Géolocalisation sur la carte : Royaume-Uni

(Voir situation sur carte : Royaume-Uni)
Dowlais Iron and Co
Installations
Type d'usine Usine sidérurgique
Fonctionnement
Effectif (1845) 8 800 personnes
Date d'ouverture 19 septembre 1759
Date de fermeture 1987
Production
Produits Rails, fonte, pièces forgées
Production (1845) 88 400 tonnes d'acier

Fondée en 1759 par Isaac Wilkinson, le drapier Edward Blakeway, le forgeron Thomas Lewis[1] et six autres associés, près de Merthyr Tydfil, sur le bassin des mines de charbon du pays de Galles, Dowlais Iron and Co fut l'une des premières sociétés par action, au capital de 4 000 livres sterling, produisant en grande quantité de la fonte au coke. Isaac Wilkinson apporta son brevet, Thomas Lewis le droit d'utiliser les minerais de fer et le charbon de plusieurs petites forges qu'il avait créées dans les environs, les sept autres apportant des capitaux.

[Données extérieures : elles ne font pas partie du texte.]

MNXR115509: glycyl endopeptidase

Reaction: a peptide with a C-terminal glycine (MNXM148817) + N-terminal L-alpha-amino-acid residue (MNXM729029) = a peptide with an internal glycine (MNXM166807) + H2O (WATER)
Mass and charge balanced.
EC numbers: 3.4.22.25 (glycyl endopeptidase)

The same reaction in each source database:
- MetaCyc 3.4.22.25-RXN: a peptide with an internal glycine + H2O => a peptide with a C-terminal glycine + a peptide
Transcription and Activity of PGC-1A
PGC-1α: key regulator of mitochondrial biogenesis and cellular differentiation in metabolic and regenerative tissues. Lijuan Cao, et al. Cell Biosci. 2026;16(NA). PMC12853593, F2

Transcription and Activity of PGC-1α. A PGC-1α Isoform Structure and Transcriptional Origin: Transcription from an upstream alternative promoter (AP) of the PGC-1α gene leads to the inclusion of new exons 1b or 1b’ (e1b, e1b’). These encode two distinct N-termini (aa sequence in pink and light pink) that differ from the canonical exon 1a (e1a; aa sequence in green), which follows the proximal promoter (PP). An additional promoter located in intron 2 (LP) regulates expression of a variant in human liver, which includes the novel exon 1L (e1L). A set of brain-specific PGC-1α isoforms are expressed under the control of a promoter region (BP) located 587 kb upstream of e1a. B Regulation of PGC-1α Transcription: The PGC-1α promoter contains binding sites for transcription factors such as myocyte enhancer factor 2 (MEF2), forkhead box class-O (FOXO1), activating transcription factor 2 (ATF2), and cAMP response element-binding protein (CREB), all of which enhance PGC-1α transcription. These factors are modulated by various signaling pathways: insulin activates Akt, leading to cytoplasmic sequestration and inhibition of FOXO1; cytokines and exercise activate p38-mitogen-activated protein kinase (p38-MAPK), which phosphorylates and activates MEF2 and ATF2; exercise also stimulates Ca2⁺ signaling, inducing CREB and MEF2-mediated PGC-1α transcription via calmodulin-dependent protein kinase IV (CaMKIV) and calcineurin A (CnA); and cold activates β3-adrenergic receptors (β3-AR) in muscle and brown fat, leading to protein kinase A (PKA)-mediated activation of CREB. IRS: insulin response sequence; GLGN-R: glucagon receptor; P: phosphate; CRE: cAMP response element. C Post-Translational Modifications of PGC-1α: p38-MAPK, AKT, GSK3β, and PKA phosphorylate PGC-1α, enhancing its transcriptional activity and mitochondrial biogenesis. E3 ubiquitin ligases, such as the Skp1/Cullin/F-box-cell division control 4 complex (SCF), ubiquitinate PGC-1α, targeting it for proteasomal degradation. PRMT1-mediated arginine methylation modulates PGC-1α’s coactivator recruitment, affecting gluconeogenic gene expression. Nutrient-sensitive O-GlcNAc transferase (OGT) modifies PGC-1α, linking cellular glucose levels to its transcriptional output. GCN5 acetylates PGC-1α at multiple lysine residues, reducing its interaction with transcription factors and suppressing its transcriptional activity. The NAD+-dependent deacetylase SIRT1 reverses GCN5-mediated acetylation, restoring PGC-1α activity during fasting or exercise to promote mitochondrial biogenesis and oxidative metabolism. D Cell Metabolism Regulated by PGC-1α: PGC-1α functions as a transcriptional coactivator by interacting with multiple nuclear receptors and transcription factors, including PPARs, ERRs, NRFs, FOXO1, HNF4α, and GR. Through these interactions, PGC-1α orchestrates diverse cellular metabolic processes and physiological adaptations

Automatic matches of the figure's words to Homo sapiens gene names (unchecked): PPARGC1A, ATF2, FOXO1, IRS2, IRS1, PRMT1, SIRT1, ACE, MYC, HNF4A
Pathway figure: Translating IL-6 biology into effective treatments
Paper: Translating IL-6 biology into effective treatments. Ernest H. Choy, et al. Nat Rev Rheumatol. 2020 Apr 23 :1-11. PMC7178926, F2

Caption: IL-6 participates in a broad spectrum of biological events, such as synovial inflammation, immune responses, haematopoiesis and acute-phase reactions. a | IL-6 binds to IL-6 receptor (IL-6R) and glycoprotein 130 (gp130) to form a hexameric complex. Both membrane-bound IL-6R and soluble IL-6R can be part of the hexameric complex and are associated with the classical signalling and trans-signalling pathways, respectively. Intracellular signalling pathways involve the Janus kinase (JAK) and signal transducer and activator of transcription (STAT) pathway. Pharmacological inhibitors of IL-6 signalling prevent IL-6 from binding to IL-6R by targeting either the cytokine itself or the receptor. b | In the context of disease, IL-6 can have both local inflammatory and systemic effects. Some of the manifestations of the diseases for which IL-6 inhibitors are approved could be explained by the effects of IL-6, on the basis of both preclinical and clinical data. IL-6 has been implicated in the pathogenesis of diseases, including rheumatoid arthritis, systemic juvenile idiopathic arthritis (sJIA), Castleman disease, giant cell arteritis, Takayasu arteritis and cytokine release syndrome, among others. c | As IL-6 has multiple roles in the dysfunction of the immune and inflammatory systems, anti-IL-6R therapy could relieve various symptoms such as fever, fatigue, pain, joint destruction, anaemia and others. CRP, C-reactive protein; MMP, matrix metalloprotease; RANKL, receptor activator of NF-κB ligand; SAA, serum amyloid A; Teff cell, effector T cell; Treg cell, regulatory T cell; VEGF, vascular endothelial growth factor.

L'entreprise souffrit au début de difficultés à libérer le capital annoncé, car une partie des apports étaient des entreprises dans le sud du pays de Galles et le Shropshire, où Wilkinson avait commencé la fonte au coke[2]. Elle ne fut vraiment formée qu'en 1760. Elle fut aussi victime de la dispersion des ses salariés, occupés dans d'autres fonderies, Thomas Lewis œuvrant aussi dans la fonderie de Pentyrch et Isaac Wilkinson dans celle de Plymouth à partir de 1763[3].

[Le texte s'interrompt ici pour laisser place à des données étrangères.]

acetaldehyde biosynthesis I (MetaCyc pathway; reactions matched in BKMS-react)

1. a primary alcohol + NAD+ = an aldehyde + NADH + H+
   enzyme: alcohol dehydrogenase (EC 1.1.1.1) [Homo sapiens ADH1A, ADH1B, ADH1C, ADH6, ADH7, ADH5; Mus musculus Adh1, Adh7, Adh5; Saccharomyces cerevisiae S288C ADH1, ADH2, ADH3, ADH4, ADH5, SFA1; Escherichia coli K-12 yiaY, adhE, adhP, eutG, frmA; Arabidopsis thaliana ADH1, At1g22430, At1g22440, At1g32780, At1g64710, At4g22110, At5g24760, At5g42250, ADH2]; L-threonine 3-dehydrogenase (EC 1.1.1.103) [Mus musculus Tdh; Escherichia coli K-12 yiaY, tdh; Bacillus subtilis subsp. subtilis str. 168 tdh]; D-arabinitol 4-dehydrogenase (EC 1.1.1.11); L-iditol 2-dehydrogenase (EC 1.1.1.14) [Homo sapiens SORD; Mus musculus Sord; Bacillus subtilis subsp. subtilis str. 168 gutB]; mannitol-1-phosphate 5-dehydrogenase (EC 1.1.1.17) [Escherichia coli K-12 mtlD; Bacillus subtilis subsp. subtilis str. 168 mtlD]; carbonyl reductase (NADPH) (EC 1.1.1.184) [Homo sapiens CBR1, CBR3, DHRS4; Mus musculus Cbr1, Cbr2, Cbr3, Dhrs4]; long-chain-alcohol dehydrogenase (EC 1.1.1.192); alcohol dehydrogenase (NADP+) (EC 1.1.1.2) [Homo sapiens AKR1A1, AKR7A3; Mus musculus Akr1a1; Saccharomyces cerevisiae S288C ADH6, ADH7, YPR1; Escherichia coli K-12 ahr, dkgA, dkgB, gpr, yahK, yeaE, yqhD]; 1,3-propanediol dehydrogenase (EC 1.1.1.202); aldose reductase (EC 1.1.1.21) [Homo sapiens AKR1B1; Mus musculus Akr1b7, Akr1b8, Akr1b1; Saccharomyces cerevisiae S288C GRE3]; methanol dehydrogenase (EC 1.1.1.244); cyclohexanol dehydrogenase (EC 1.1.1.245); 3-methylbutanal reductase (EC 1.1.1.265) [Saccharomyces cerevisiae S288C GRE2]; S-(hydroxymethyl)glutathione dehydrogenase (EC 1.1.1.284) [Homo sapiens ADH5; Mus musculus Adh5; Saccharomyces cerevisiae S288C SFA1; Escherichia coli K-12 frmA; Arabidopsis thaliana ADH2]; S-(hydroxymethyl)mycothiol dehydrogenase (EC 1.1.1.306); (R,R)-butanediol dehydrogenase (EC 1.1.1.4) [Homo sapiens SORD; Saccharomyces cerevisiae S288C BDH1; Bacillus subtilis subsp. subtilis str. 168 bdhA]; D-xylose reductase (NADPH) (EC 1.1.1.431) [Saccharomyces cerevisiae S288C GRE3]; glycerol dehydrogenase (EC 1.1.1.6) [Escherichia coli K-12 gldA]; alcohol dehydrogenase [NAD(P)+] (EC 1.1.1.71) [Homo sapiens CBR1; Mus musculus Cbr1]; octanol dehydrogenase (EC 1.1.1.73); lactaldehyde reductase (EC 1.1.1.77) [Escherichia coli K-12 fucO]; methylglyoxal reductase (NADH) (EC 1.1.1.78) [Saccharomyces cerevisiae S288C ADH1]; isopropanol dehydrogenase (NADP+) (EC 1.1.1.80); (R)-specific secondary alcohol dehydrogenase (NADH) (EC 1.1.1.B4)
   note: general reaction   NADP+ (ec 1.1.1.71, see R00625); NADP+ (ec 1.1.1.71, see R00746); natural substrates
   ids: KEGG R00623,R00754,R07326; MetaCyc ALCOHOL-DEHYDROG-GENERIC-RXN,ALCOHOL-DEHYDROG-RXN,ALCOHOL-DEHYDROGENASE-NADP+-RXN_WOP; SABIO-RK 597; BRENDA BR29164,BS139564,BS405084
Gene names in square brackets are Swiss-Prot proteins with that EC number.
Solanidine
KEGG compound C06543

Properties:
* Formula: C27H43NO
* Exact mass: 397.3345
* Mol weight: 397.64

Reactions:
* 16alpha,22,26-Trihydroxycholesterol <=> Solanidine (R08508)
* Solanidine <=> Solanine (R12849)

Pathways:
* Biosynthesis of various alkaloids (map00996)
* Biosynthesis of alkaloids derived from terpenoid and polyketide (map01066)

Classification:
* Lipids > ST  Sterol lipids > ST01 Sterols > ST0115 Solanidines and alkaloid derivatives
* Phytochemical compounds > Alkaloids > Alkaloids derived by amination reactions > Steroid alkaloids

Cross-references:
* CAS: 80-78-4
* PubChem: 8773
* ChEBI: 28374
* LIPIDMAPS: LMST01150007
* KNApSAcK: C00002261
* J-GLOBAL: J4.255B
# RRAGB
Organism: Homo sapiens
Identifier: Q5VZM2
Protein name: Ras-related GTP-binding protein B

Regulation collected from pathway and interaction resources:
- DEPDC5+NPRL2+NPRL3 complex inhibits RRAGB [SIGNOR; PMID 23723238]
- Signalling regulators without a cited paper, each inhibits RRAGB: NPR2, NPRL2, RNF152, SKP2 [KEGG]
- Binding partners, no direction known: RRAGC [HINT, HPRD, IntAct, SPIKE, Wang; PMID 11073942, 20381137, 22424946, 24337580, 25561175, 25567906, 33961781, 17145710]; RRAGD [HINT, HPRD, InnateDB, IntAct, KEGG, SPIKE, Wang; PMID 11073942, 18497260, 20381137, 22424946, 33961781, 17145710]; SLC38A9 [HINT, IntAct; PMID 25561175, 25567906]

Intercellular roles and location: intracellular
Trehalose biosynthesis in Enterobacter sp. (strain 638)

Class: Glycan biosynthesis

Member: Trehalose-6-phosphate synthase, gene otsA (Ent638_2472), UniProt A4WBR1, EC 2.4.1.15
  D-glucose 6-phosphate + UDP-alpha-D-glucose = alpha,alpha-trehalose 6-phosphate + UDP + H(+) [RHEA:18889]
  Evidence for the pathway: by similarity
Pathway: glycogen biosynthesis
Organism: Shewanella frigidimarina (strain NCIMB 400)

Class: Glycan biosynthesis

Member: 1,4-alpha-glucan branching enzyme GlgB, gene glgB (Sfri_2165), UniProt Q081Q4, EC 2.4.1.18
  Transfers a segment of a (1->4)-alpha-D-glucan chain to a primary hydroxy group in a similar glucan chain.
  Function: Catalyzes the formation of the alpha-1,6-glucosidic linkages in glycogen by scission of a 1,4-alpha-linked oligosaccharide from growing alpha-1,4-glucan chains and the subsequent attachment of the oligosaccharide to the alpha-1,6 position.
  Evidence for the pathway: by sequence model
Member: Glucose-1-phosphate adenylyltransferase, gene glgC (Sfri_2162), UniProt Q081Q7, EC 2.7.7.27
  alpha-D-glucose 1-phosphate + ATP + H(+) = ADP-alpha-D-glucose + diphosphate [RHEA:12120]
  Function: Involved in the biosynthesis of ADP-glucose, a building block required for the elongation reactions to produce glycogen. Catalyzes the reaction between ATP and alpha-D-glucose 1-phosphate (G1P) to produce pyrophosphate and ADP-Glc.
  Evidence for the pathway: by sequence model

Les trois autres fonderies de la région furent :

Cyfarthfa Ironworks, créé en 1764 par Anthony Bacon ;
Plymouth pour laquelle travailla aussi Isaac Wilkinson à partir de 1763 et dans laquelle Anthony Bacon investit en 1765 avant de la racheter en 1766 ;
Penydarren Ironworks, fondée en 1782 par Francis Homfray.

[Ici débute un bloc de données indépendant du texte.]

Glycogen biosynthesis in Xanthomonas oryzae pv. oryzae (strain KACC10331 / KXO85)

Class: Glycan biosynthesis

Member: Glycogen synthase, gene glgA (XOO0112), UniProt Q5H6Q4, EC 2.4.1.21
  [(1->4)-alpha-D-glucosyl](n) + ADP-alpha-D-glucose = [(1->4)-alpha-D-glucosyl](n+1) + ADP + H(+) [RHEA:18189]
  Function: Synthesizes alpha-1,4-glucan chains using ADP-glucose.
  Evidence for the pathway: by sequence model
Member: 1,4-alpha-glucan branching enzyme GlgB 1, gene glgB1 (XOO0194), UniProt Q5H6H2, EC 2.4.1.18
  Transfers a segment of a (1->4)-alpha-D-glucan chain to a primary hydroxy group in a similar glucan chain.
  Function: Catalyzes the formation of the alpha-1,6-glucosidic linkages in glycogen by scission of a 1,4-alpha-linked oligosaccharide from growing alpha-1,4-glucan chains and the subsequent attachment of the oligosaccharide to the alpha-1,6 position.
  Evidence for the pathway: by sequence model
Member: 1,4-alpha-glucan branching enzyme GlgB 2, gene glgB2 (XOO0113), UniProt Q5H6Q3, EC 2.4.1.18
  Transfers a segment of a (1->4)-alpha-D-glucan chain to a primary hydroxy group in a similar glucan chain.
  Function: Catalyzes the formation of the alpha-1,6-glucosidic linkages in glycogen by scission of a 1,4-alpha-linked oligosaccharide from growing alpha-1,4-glucan chains and the subsequent attachment of the oligosaccharide to the alpha-1,6 position.
  Evidence for the pathway: by sequence model
Organism: Caenorhabditis elegans

Member: Glycogen [starch] synthase, gene gsy-1, UniProt Q9U2D9, EC 2.4.1.11
  [(1->4)-alpha-D-glucosyl](n) + UDP-alpha-D-glucose => [(1->4)-alpha-D-glucosyl](n+1) + UDP + H(+) [RHEA:18549] PMID:24982189
  Evidence for the pathway: experimental (PMID:24982189)
Member: Glycogenin-1, gene gyg-1, UniProt H2KYQ5, EC 2.4.1.186
  L-tyrosyl-[glycogenin] + UDP-alpha-D-glucose = alpha-D-glucosyl-L-tyrosyl-[glycogenin] + UDP + H(+) [RHEA:23360] PMID:24982189
  [1,4-alpha-D-glucosyl](n)-L-tyrosyl-[glycogenin] + UDP-alpha-D-glucose = [1,4-alpha-D-glucosyl](n+1)-L-tyrosyl-[glycogenin] + UDP + H(+) [RHEA:56560] PMID:24982189
  Cofactors: Mn(2+)
  Location: Cytoplasm. Nucleus
  Evidence for the pathway: experimental (PMID:24982189)

Pathway: glycogen biosynthesis (glycan biosynthesis) in Caenorhabditis elegans.
Pathway: glycogen biosynthesis
Organism: Agrobacterium tumefaciens

Class: Glycan biosynthesis

Member: Glycogen synthase 1, gene glgA1, UniProt P0A3F3, EC 2.4.1.21
  [(1->4)-alpha-D-glucosyl](n) + ADP-alpha-D-glucose = [(1->4)-alpha-D-glucosyl](n+1) + ADP + H(+) [RHEA:18189]
  Function: Synthesizes alpha-1,4-glucan chains using ADP-glucose.
Member: 1,4-alpha-glucan branching enzyme GlgB, gene glgB, UniProt P52979, EC 2.4.1.18
  Transfers a segment of a (1->4)-alpha-D-glucan chain to a primary hydroxy group in a similar glucan chain.
  Function: Catalyzes the formation of the alpha-1,6-glucosidic linkages in glycogen by scission of a 1,4-alpha-linked oligosaccharide from growing alpha-1,4-glucan chains and the subsequent attachment of the oligosaccharide to the alpha-1,6 position.
Member: Glucose-1-phosphate adenylyltransferase, gene glgC, UniProt P39669, EC 2.7.7.27
  alpha-D-glucose 1-phosphate + ATP + H(+) = ADP-alpha-D-glucose + diphosphate [RHEA:12120]
  Evidence for the pathway: by sequence model
Reaction: Hexsanoyl-CoA + FAD + CoA + NAD(+) = Tetsanoyl-CoA + NADH + acetyl-CoA + FADH2
Not balanced or not checked.

The same reaction in each source database:
- BiGG: Acetyl-CoA + Flavin adenine dinucleotide reduced + Nicotinamide adenine dinucleotide - reduced + Tetsanoyl-CoA = Coenzyme A + Flavin adenine dinucleotide oxidized + Nicotinamide adenine dinucleotide + Hexsanoyl-CoA

Names: FAD 2

Source identifiers: BiGG FAD_2
MetaNetX MNXR157295
Type: synthetic organic

Targets:
carbonic anhydrase 1 [CA1] (inhibitor, inhibition; pKi 6.1; human; PMID 31287314)
carbonic anhydrase 12 [CA12] (inhibitor, inhibition; pKi 5.0; human; PMID 31287314)
carbonic anhydrase 2 [CA2] (inhibitor, inhibition; pKi 6.7; human; PMID 31287314)
carbonic anhydrase 4 [CA4] (inhibitor, inhibition; pKi 6.0; human; PMID 31287314)
carbonic anhydrase 9 [CA9] (inhibitor, inhibition; pKi 5.0; human; PMID 31287314)

Ligand: compound 5b  [PMID: 31287314]
Relations of Homo sapiens TBK1 in Comparative Toxicogenomics Database, through Pathway Commons
Gene-to-gene relations here were derived automatically, often by joining two papers through a shared chemical. They need not mean that one gene acts on the other.

TBK1 controls expression of IFNB1 [PMID 26861016].
TBK1 is affected by Delta(9)-tetrahydrocannabinol [PMID 30807757]; Glyphosate [PMID 31295307]; JWH-133 [PMID 30807757]; Phytolaccoside E [PMID 36460195]; Resveratrol [PMID 23452621]; acrolein [PMID 32699268]; acrylamide [PMID 32763439]; all-trans-retinoic acid [PMID 33167477]; alpha-pinene [PMID 32699268]; amlexanox [PMID 25321315]; aristolochic acid A [PMID 33212167]; benzo[a]pyrene diol epoxide I [PMID 19150397]; caffeine [PMID 35688186]; chrysin [PMID 19426678]; copper(II) sulfate [PMID 19549813]; curcumin [PMID 23452621]; cyclosporin A [PMID 25562108]; dicrotophos [PMID 28302478]; dioxygen [PMID 23452621]; eriodictyol [PMID 19426678]; ethyl methanesulfonate [PMID 23649840]; formaldehyde [PMID 20655997]; genistein [PMID 23452621]; ivermectin [PMID 32959892]; luteolin [PMID 19426678].
TBK1 is affected by methyl methanesulfonate [PMID 23649840]; o-anisidine [PMID 28089782]; oxybenzone [PMID 36581016]; ozone [PMID 32699268]; paracetamol [PMID 27761495]; perfluorooctane-1-sulfonic acid [PMID 27153767, 37528559]; quercetin [PMID 19426678]; sulindac [PMID 11093808]; tunicamycin [PMID 17127020, 29453283]; volatile organic compound [PMID 32699268].
TBK1 is in a complex with TRAF3 [PMID 14681455, 24622840].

Toutes les trois utilisent la matière première de Dowlais. Cyfarthfa Ironworks obtint en 1773 les contrats pour la fabrication de canons pour la Royal Navy, réalisée depuis 1764 par la Carron Company, dont l'un des fondateurs, John Roebuck est en difficulté en 1769 car il ne parvient pas à extraire assez de charbon des mines d'Écosse.

Thomas Lewis décéda en 1764 et Isaac Wilkinson partit en 1763 à Bristol avec son ami John Guest[3], un forgeron né près de coaldalebrook et travaillant dans l'entreprise depuis 1763. Le départ de Wilkinson est causé par des conflits judiciaires avec ses fils dont l'aîné John Wilkinson a 35 ans, qui s'aggravèrent en en 1763 lorsque la fin de la guerre de Sept Ans assécha les commandes. Wilkinson organise en 1779 la construction de l'Ironbridge sur la rivière Severn, avec Abraham DarbyIII et d'autres associés.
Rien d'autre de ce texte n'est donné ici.